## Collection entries
MYRIP (myosin VIIA and Rab interacting protein)
Signalling relations curated in SPIKE. Organism: Homo sapiens.

- Upstream: MIR96 inhibits (-) MYRIP. Luciferase activity assay [Mencia 2009, PMID 19363479]
- Interacts with: PIK3R1 [PMID 17474147]; GRB2 [PMID 17474147]; NCK1 [PMID 17474147]
Pathway figure: Functions of Coronavirus Accessory Proteins: Overview of the State of the Art
Paper: Functions of Coronavirus Accessory Proteins: Overview of the State of the Art. Puxian Fang, et al. Viruses. 2021 Jun;13(6):1139. PMC8231932, F2
Text mining of the figure suggests these Homo sapiens genes: MAVS, TBK1, IRF3, TRAF3, TYK2, LZTR1
Text mining of the figure suggests these Mus musculus genes: Mavs, Tbk1, Irf3, Traf3, Ifna, Tyk2, Stat1, Stat2

Caption: Regulation of innate immune interferon responses by coronavirus accessory proteins. Schematic diagram representing the induction and signaling transduction of type I interferon during coronavirus infection and the known modulatory mechanisms of accessory proteins. PRRs (RIG-I and MDA5) are activated to trigger a series of signaling pathway activations, such as IRF3 and NF-κB, for the induction of IFN. IFNs then bind to IFNAR and activate the JAK-STAT signaling pathway to trigger ISGs. Coronavirus accessory proteins regulating the pathway are shown in red. A question mark indicates the unknown IFN antagonistic mechanism. Abbreviations: dsRNA, double-stranded RNA; PACT, protein activator of protein kinase R; RIG-I, retinoic acid-inducible gene I; MDA5, melanoma differentiation-associated gene 5; MAVS, mitochondrial antiviral signaling protein; TRAF3, TNF receptor-associated factor 3; HSP70, heat shock protein 70; TBK1, TANK-binding kinase 1; IKKε, inhibitor of κB kinase ε; IRF3, interferon regulatory factor 3; NEMO, NF-κB essential modulator; IKKα, inhibitor of κB kinase α; IKKβ, inhibitor of κB kinase β; IκBα, inhibitor of nuclear factor kappa-B; NF-κB, nuclear factor kappa-B; KAPN-α4, karyopherin-α4; TYK2, tyrosine kinase 2; JAK1, Janus kinase 1; STAT1/2, signal transducer and activator of transcription 1/2; IRF9, interferon regulatory factor 9; ISGF3, IFN-stimulated gene factor 3; OAS, oligoadenylate synthetase; PKR, protein kinase R; ISRE, IFN-stimulated response element; P, phosphate.
CBX4
Type: protein
Organism: Homo sapiens
Identifier: O00257
Protein name: E3 SUMO-protein ligase CBX4

Curated causal relations that act on it:
1. KDM5B (Lysine-specific demethylase 5B) up-regulates the activity of CBX4 by binding.
  Evidence (PMID 19336002; Homo sapiens): Our results clearly showed that the PcG protein hPc2 interacted with the N-terminus of JARID1B both in vivo and in vitro. It is interesting that the C-terminus of hPc2 was essential for the interaction and transcriptional co-repression.
2. HIPK2 (Homeodomain-interacting protein kinase 2) up-regulates the activity of CBX4 by phosphorylation.
  Evidence (PMID 17018294; Homo sapiens): In addition, HIPK2 phosphorylates Pc2 at several sites, including threonine 495.
3. CSNK1A1 (Casein kinase I isoform alpha) destabilizes CBX4 by phosphorylation at Thr437 (ARSISTPtCLGGSPA).
  Evidence (PMID 32111827; Homo sapiens, HEK-293T cell): The phosphorylation of CBX4 at T437 by casein kinase 1α (CK1α) facilitated its ubiquitination at both K178 and K280 and subsequent degradation by CHIP, and this phosphorylation of CBX4 could be reduced by TNFα.
4. STUB1 (E3 ubiquitin-protein ligase CHIP) destabilizes CBX4 by ubiquitination at Lys280 (GMQAVKIkSGEVAEG), Lys178 (LQYQGGHkEAPSPTC).
  Evidence (PMID 32111827; Homo sapiens, HEK-293T cell): The phosphorylation of CBX4 at T437 by casein kinase 1α (CK1α) facilitated its ubiquitination at both K178 and K280 and subsequent degradation by CHIP, and this phosphorylation of CBX4 could be reduced by TNFα.
Empirical evidence:
The empirical evidence of this KER is moderate, as there is evidence, i.e COVID-19 patients, that bradykinin activation and fibrinolysis decrease occurs. Evidence however more shows these events happening conccurently rather than happening at a later time, where one event leads to the other event.
stressor | species | study type | dose | KE upstream (bradykininactivation) | KE down stream (fibrinolysis decrease) | description | reference
SARS-COV-2 | human | in vivo | Plasma from 118 severe COVID-19 patients and 30 control | | Elevations in both PAI-1 and tPA levels were found with strong correlation (r= 0.52, p<0.0001). PAI-1 levels experience higher elevation compared to tPA, leading to hypofibrinolysis. | Observed plasma from 118 COVID-19 patients and measured PAI-1 and tPA levels. Elevations in both PAI-1 and tPA levels were found with strong correlation (r= 0.52, p<0.0001). PAI-1 levels experience higher elevation compared to tPA, leading to hypofibrinolysis. Molecule -> Molecule: SARS-COV-2 -> PAI-1/tPA | Zuo, Y., Warnock, M., Harbaugh, A. et al. Plasma tissue plasminogen activator and plasminogen activator inhibitor-1 in hospitalized COVID-19 patients. Sci Rep 11, 1580 (2021). https://doi.org/10.1038/s41598-020-80010-z
SARS-COV-2 | human | in vivo | 9 BAL samples of critically ill COVID-19 patients and 40 control | Bradykinin(BK) receptors BDKRB1 and BDKRB2 are highly upregulated in COVID-19 patients vs non-existent in control. BK precursor kininogen and all kallikreins are undetected in controls but expressed in COVID-19 BAL. High downregulation of SERPING1 gene, causing an increase in BK. | | The observation of 9 BAL samples of COVID-19 patients finds upregulation of bradykinin receptors 1 and 2, leading to an increase in bradykinin levels and an increase in tPA/uPA levels Molecule -> Molecule: SARS-COV-2 -> BDKRB1/BDKRB2 -> BK ->tPA/uPA | Garvin, M.R.; Alvarez, C.; Miller, J.I.; Prates, E.T.; Walker, A.M.; Amos, B.K.; Mast, A.E.; Justice, A.; Aronow, B.; Jacobson, D. A mechanistic model and therapeutic interventions for COVID-19 involving a RAS-mediated bradykinin storm. eLife 2020, 9.
Angiotensin (1-9) | Male Wistar rats (180–200 g) | In vivo | Ang-(1–9) in doses of 200 (n = 10),400 (n = 13),800 (n = 12) and 1600 pmol/kg/min (n = 13) | | Increased PAI-1 levels while decreasing tPA levels | Dose of ANG1-9 in rats find increased PAI-1 levels and decreased tPA levels, leading to hypofibrinolysis | Mogielnicki A, Kramkowski K, Hermanowicz JM, Leszczynska A, Przyborowski K, Buczko W. Angiotensin-(1-9) enhances stasis-induced venous thrombosis in the rat because of the impairment of fibrinolysis. J Renin Angiotensin Aldosterone Syst. 2014 Mar;15(1):13-21. doi: 10.1177/1470320313498631. Epub 2013 Jul 24. PMID: 23884911.
SARS-COV-2 | human | | Review article | ACE2 downregulation leads to bradykinin receptor binding, causing activation of bradykinin system | ACE2 downregulation by SARS-COV-2 causes increased ANG1-9 which upregulates PAI-1 inhibitor, leading to hypofibrinolysis | Discusses ACE2 downregulation as a result of SARS-COV-2, leading to increased Ang II and ANG1-9. Angiotensin II upregulates PAI-1 and breaks down tPA. | Bernard I, Limonta D, Mahal LK, Hobman TC. Endothelium Infection and Dysregulation by SARS-CoV-2: Evidence and Caveats in COVID-19. Viruses. 2021; 13(1):29. https://doi.org/10.3390/v13010029
SiL6R | Human endothelial cells | In vivo | 20 ng/mL of IL6 and 50/100 ng/mL of SIL6R | Bradykinin activation induces proinflammatory mediator level increase thru vasodilation | SIL6R and ILl6 treatment together (IL6 trans signaling) causes increase of PAI-1 In COVID-19 patients, blockade of IL6 with tocilizumab caused PAI-1 levels to decrease. | Bradykinin is pre-established as a vasodilator that increases proinflammatory cytokine levels. Patients of all stressors had significantly higher proinflammatory cytokine levels than the controls. Study into endothelial cells finds that proinflammatory cytokine levels increase significantly when treated with IL6 and soluble IL6R (IL6 trans signaling), also increased include PAI-1 levels | Kang S, Tanaka T, Inoue H, Ono C, Hashimoto S, Kioi Y, Matsumoto H, Matsuura H, Matsubara T, Shimizu K, Ogura H, Matsuura Y, Kishimoto T. IL-6 trans-signaling induces plasminogen activator inhibitor-1 from vascular endothelial cells in cytokine release syndrome. Proc Natl Acad Sci U S A. 2020 Sep 8;117(36):22351-22356. doi: 10.1073/pnas.2010229117. Epub 2020 Aug 21. PMID: 32826331; PMCID: PMC7486751.
Adipose tissue | IL6 | In vivo | 100 ng/mL | | IL6 levels, increased when bradykinin activation occurs. n subcutaneous and visceral adipose tissue, IL6 increased PAI-1 levels up to 3.5 fold. Dose dependent response found with lower dose (0.1, 1) that visceral adipose tissue had higher PAI-1 levels than subcutaneous. Higher dose (10,100) had relatively equal PAI-1 levels. | | Rega, G et al. (2005, April 19). Inflammatory cytokines interleukin-6 and oncostatin m induce plasminogen activator inhibitor-1 in human adipose tissue. Circulation. Retrieved January 19, 2022, from https://www.ahajournals.org/doi/full/10.1161/01.CIR.0000161823.55935.BE
Pathway figure: Summary diagram illustrating PD-L1-related immune sensitivity and resistance mechanisms in GC
Paper: Predictive biomarkers in the era of immunotherapy for gastric cancer: current achievements and future perspectives. Fujing Sun, et al. Front Immunol. 2025;16(NA). PMC12116377, F2
Automatic matches of the figure's words to Homo sapiens gene names (unchecked): GC, CD44, FOXP3, HPD, CD4

Caption: A summary diagram illustrating PD-L1-related immune sensitivity and resistance mechanisms in GC. (A) The mechanisms of sensitivity to immunotherapy. A favorable response to neoadjuvant PD-1 inhibitor combined with chemotherapy is associated with increased infiltration of CD8+ T cells and CD8+ CD44+ CD62L- effector T cells, as well as an elevated M1/M2 macrophage ratio. Autophagy regulates PD-L1 expression in cancer cells. Autophagy inhibition leads to upregulation of p62/SQSTM1, which translocates into the nucleus and then activates NF-κB signaling pathway, ultimately upregulating PD-L1 expression. Autophagy activation attenuates PD-L1 expression via histone deacetylase (HDAC) downregulation, with subsequent complex mechanism such as epigenetic remodeling. (B) The mechanisms of resistance to immunotherapy. Low pre-treatment levels of CD8+ PD-1+ T-cell infiltration and high levels of Treg cell infiltration may contribute to immunotherapy failure. Patients exhibiting hyper-progressive disease (HPD) following immunotherapy demonstrate increased Treg cell infiltration and expansion of immunosuppressive CD4+ T-cell subsets within tumor tissues
Schematic depicting the metabolic regulation of the mammalian Hippo signaling pathway
Regulation of Tissue Growth by the Mammalian Hippo Signaling Pathway. Kevin I. Watt, et al. Front Physiol. 2017;8:942. PMC5705614, F4

Schematic depicting the metabolic regulation of the mammalian Hippo signaling pathway. Energy stress as observed in settings of glucose withdrawal/starvation inhibits YAP activity via activation of AMPK leading to phosphorylation of AMOT, YAP, or disruption of the YAP/TEAD complex. Metabolic pathways including the mevalonate/HMD CoA reductase-GGPP pathway also influence YAP and TAZ activity via RHOA/RAC1. Activity of this pathway can also be limited by disruption of YAP-TEAD binding by PFK-1.

Possible Homo sapiens genes, matched automatically to the figure's text: RHOA, RAC1, AMOT
  L-tyrosine + dimethylallyl diphosphate = 4-O-dimethylallyl-L-tyrosine + diphosphate [RHEA:41584] PMID:19762440, PMID:21038099, PMID:24083562
  Evidence for the pathway: curator inference (PMID:15387811)
Member: Cytochrome P450 monooxygenase sirE, gene sirE, UniProt Q6Q879, EC 1.-.-.-
  Cofactors: heme
  Location: Membrane; Single-pass membrane protein
  Function: Cytochrome P450 monooxygenase; part of the gene cluster that mediates the biosynthesis of sirodesmin PL, an epipolythiodioxopiperazine (ETP) characterized by a disulfide bridged cyclic dipeptide and that acts as a phytotoxin which is involved in the blackleg didease of canola (PubMed:15387811, PubMed:18272357, PubMed:19762440). SirD catalyzes the O-prenylation of L-tyrosine (L-Tyr) in the presence of dimethylallyl diphosphate (DMAPP) to yield 4-O-dimethylallyl-L-Tyr, and therefore represents probably the first pathway-specific enzyme in the biosynthesis of sirodesmin PL (PubMed:19762440, PubMed:21038099, PubMed:24083562). 4-O-dimethylallyl-L-Tyr, then undergoes condensation with L-Ser in a reaction catalyzed by the non-ribosomal peptide synthase sirP to form the diketopiperazine (DKP) backbone (PubMed:18272357). Further bishydroxylation of the DKP performed by the cytochrome P450 monooxygenase sirC leads to the production of the intermediate phomamide (PubMed:27390873). This step is essential to form the reactive thiol group required for toxicity of sirodesmin PL (PubMed:27390873). The next steps of sirodesmin biosynthesis are not well understood yet, but some predictions could be made from intermediate compounds identification (PubMed:18272357). Phomamide is converted into phomalizarine via oxidation, probably by sirT (PubMed:18272357). Further oxidation, methylation (by sirM or sirN) and reduction steps convert phomalizarine to deacetyl sirodesmin (PubMed:18272357). Finally, acetyltransferase sirH probably acetylates deacetyl sirodesmin to produce sirodesmin PL (PubMed:18272357).
  Evidence for the pathway: curator inference (PMID:15387811)
Member: Glutathione S-transferase sirG, gene sirG, UniProt Q6Q882, EC 2.5.1.18
  RX + glutathione = an S-substituted glutathione + a halide anion + H(+) [RHEA:16437] PMID:15387811
  Evidence for the pathway: curator inference (PMID:15387811)
Member: Acetyltransferase sirH, gene sirH, UniProt Q6Q889, EC 2.3.1.-
  Location: Membrane; Multi-pass membrane protein
  Function: Acetyltransferase; part of the gene cluster that mediates the biosynthesis of sirodesmin PL, an epipolythiodioxopiperazine (ETP) characterized by a disulfide bridged cyclic dipeptide and that acts as a phytotoxin which is involved in the blackleg didease of canola (PubMed:15387811, PubMed:18272357, PubMed:19762440). SirD catalyzes the O-prenylation of L-tyrosine (L-Tyr) in the presence of dimethylallyl diphosphate (DMAPP) to yield 4-O-dimethylallyl-L-Tyr, and therefore represents probably the first pathway-specific enzyme in the biosynthesis of sirodesmin PL (PubMed:19762440, PubMed:21038099, PubMed:24083562). 4-O-dimethylallyl-L-Tyr, then undergoes condensation with L-Ser in a reaction catalyzed by the non-ribosomal peptide synthase sirP to form the diketopiperazine (DKP) backbone (PubMed:18272357). Further bishydroxylation of the DKP performed by the cytochrome P450 monooxygenase sirC leads to the production of the intermediate phomamide (PubMed:27390873). This step is essential to form the reactive thiol group required for toxicity of sirodesmin PL (PubMed:27390873). The next steps of sirodesmin biosynthesis are not well understood yet, but some predictions could be made from intermediate compounds identification (PubMed:18272357). Phomamide is converted into phomalizarine via oxidation, probably by sirT (PubMed:18272357). Further oxidation, methylation (by sirM or sirN) and reduction steps convert phomalizarine to deacetyl sirodesmin (PubMed:18272357). Finally, acetyltransferase sirH probably acetylates deacetyl sirodesmin to produce sirodesmin PL (PubMed:18272357).
  Evidence for the pathway: curator inference (PMID:15387811)
Member: Probable aminotransferase sirI, gene sirI, UniProt Q6Q887, EC 2.6.1.-
  Cofactors: pyridoxal 5'-phosphate
  Function: Probable aminotransferase; part of the gene cluster that mediates the biosynthesis of sirodesmin PL, an epipolythiodioxopiperazine (ETP) characterized by a disulfide bridged cyclic dipeptide and that acts as a phytotoxin which is involved in the blackleg didease of canola (PubMed:15387811, PubMed:18272357, PubMed:19762440). SirD catalyzes the O-prenylation of L-tyrosine (L-Tyr) in the presence of dimethylallyl diphosphate (DMAPP) to yield 4-O-dimethylallyl-L-Tyr, and therefore represents probably the first pathway-specific enzyme in the biosynthesis of sirodesmin PL (PubMed:19762440, PubMed:21038099, PubMed:24083562). 4-O-dimethylallyl-L-Tyr, then undergoes condensation with L-Ser in a reaction catalyzed by the non-ribosomal peptide synthase sirP to form the diketopiperazine (DKP) backbone (PubMed:18272357). Further bishydroxylation of the DKP performed by the cytochrome P450 monooxygenase sirC leads to the production of the intermediate phomamide (PubMed:27390873). This step is essential to form the reactive thiol group required for toxicity of sirodesmin PL (PubMed:27390873). The next steps of sirodesmin biosynthesis are not well understood yet, but some predictions could be made from intermediate compounds identification (PubMed:18272357). Phomamide is converted into phomalizarine via oxidation, probably by sirT (PubMed:18272357). Further oxidation, methylation (by sirM or sirN) and reduction steps convert phomalizarine to deacetyl sirodesmin (PubMed:18272357). Finally, acetyltransferase sirH probably acetylates deacetyl sirodesmin to produce sirodesmin PL (PubMed:18272357).
  Evidence for the pathway: curator inference (PMID:15387811)
Member: Dipeptidase sirJ, gene sirJ, UniProt Q6Q886, EC 3.4.13.19
  an L-aminoacyl-L-amino acid + H2O = 2 an L-alpha-amino acid [RHEA:48940]
  Cofactors: Zn(2+)
  Evidence for the pathway: curator inference (PMID:15387811)
Member: O-methyltransferase sirM, gene sirM, UniProt Q6Q880, EC 2.1.1.-
  Function: O-methyltransferase; part of the gene cluster that mediates the biosynthesis of sirodesmin PL, an epipolythiodioxopiperazine (ETP) characterized by a disulfide bridged cyclic dipeptide and that acts as a phytotoxin which is involved in the blackleg didease of canola (PubMed:15387811, PubMed:18272357, PubMed:19762440). SirD catalyzes the O-prenylation of L-tyrosine (L-Tyr) in the presence of dimethylallyl diphosphate (DMAPP) to yield 4-O-dimethylallyl-L-Tyr, and therefore represents probably the first pathway-specific enzyme in the biosynthesis of sirodesmin PL (PubMed:19762440, PubMed:21038099, PubMed:24083562). 4-O-dimethylallyl-L-Tyr, then undergoes condensation with L-Ser in a reaction catalyzed by the non-ribosomal peptide synthase sirP to form the diketopiperazine (DKP) backbone (PubMed:18272357). Further bishydroxylation of the DKP performed by the cytochrome P450 monooxygenase sirC leads to the production of the intermediate phomamide (PubMed:27390873). This step is essential to form the reactive thiol group required for toxicity of sirodesmin PL (PubMed:27390873). The next steps of sirodesmin biosynthesis are not well understood yet, but some predictions could be made from intermediate compounds identification (PubMed:18272357). Phomamide is converted into phomalizarine via oxidation, probably by sirT (PubMed:18272357). Further oxidation, methylation (by sirM or sirN) and reduction steps convert phomalizarine to deacetyl sirodesmin (PubMed:18272357). Finally, acetyltransferase sirH probably acetylates deacetyl sirodesmin to produce sirodesmin PL (PubMed:18272357).
Orm1, Orm2, Orm3 mouse PMID:33168190
GO-CAM causal activity model. Organism: Mus musculus.
Gene products: Orm1, Orm2, Orm3

Activities:
1. activity of Orm1 [PMID 33168190]
   is causally upstream of or within response to bile acid [PMID 33168190]

2. activity of Orm2 [PMID 33168190]
   is causally upstream of or within response to bile acid [PMID 33168190]

3. activity of Orm3 [PMID 33168190]
   is causally upstream of or within response to bile acid [PMID 33168190]

4. activity of Orm1 [PMID 33168190]
   is causally upstream of or within fat cell differentiation [PMID 33168190]

5. activity of Orm2 [PMID 33168190]
   is causally upstream of or within fat cell differentiation [PMID 33168190]

6. activity of Orm1 [PMID 33168190]
   is causally upstream of or within gene expression [PMID 33168190]

7. activity of Orm2 [PMID 33168190]
   is causally upstream of or within gene expression [PMID 33168190]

## Instructions to follow
Working from the data above, extract solely the lines from the one containing "Type: protein" through the one containing "4. STUB1 (E3", exactly as they appear, both included.

## Answer section
Type: protein
Organism: Homo sapiens
Identifier: O00257
Protein name: E3 SUMO-protein ligase CBX4

Curated causal relations that act on it:
1. KDM5B (Lysine-specific demethylase 5B) up-regulates the activity of CBX4 by binding.
  Evidence (PMID 19336002; Homo sapiens): Our results clearly showed that the PcG protein hPc2 interacted with the N-terminus of JARID1B both in vivo and in vitro. It is interesting that the C-terminus of hPc2 was essential for the interaction and transcriptional co-repression.
2. HIPK2 (Homeodomain-interacting protein kinase 2) up-regulates the activity of CBX4 by phosphorylation.
  Evidence (PMID 17018294; Homo sapiens): In addition, HIPK2 phosphorylates Pc2 at several sites, including threonine 495.
3. CSNK1A1 (Casein kinase I isoform alpha) destabilizes CBX4 by phosphorylation at Thr437 (ARSISTPtCLGGSPA).
  Evidence (PMID 32111827; Homo sapiens, HEK-293T cell): The phosphorylation of CBX4 at T437 by casein kinase 1α (CK1α) facilitated its ubiquitination at both K178 and K280 and subsequent degradation by CHIP, and this phosphorylation of CBX4 could be reduced by TNFα.
4. STUB1 (E3 ubiquitin-protein ligase CHIP) destabilizes CBX4 by ubiquitination at Lys280 (GMQAVKIkSGEVAEG), Lys178 (LQYQGGHkEAPSPTC).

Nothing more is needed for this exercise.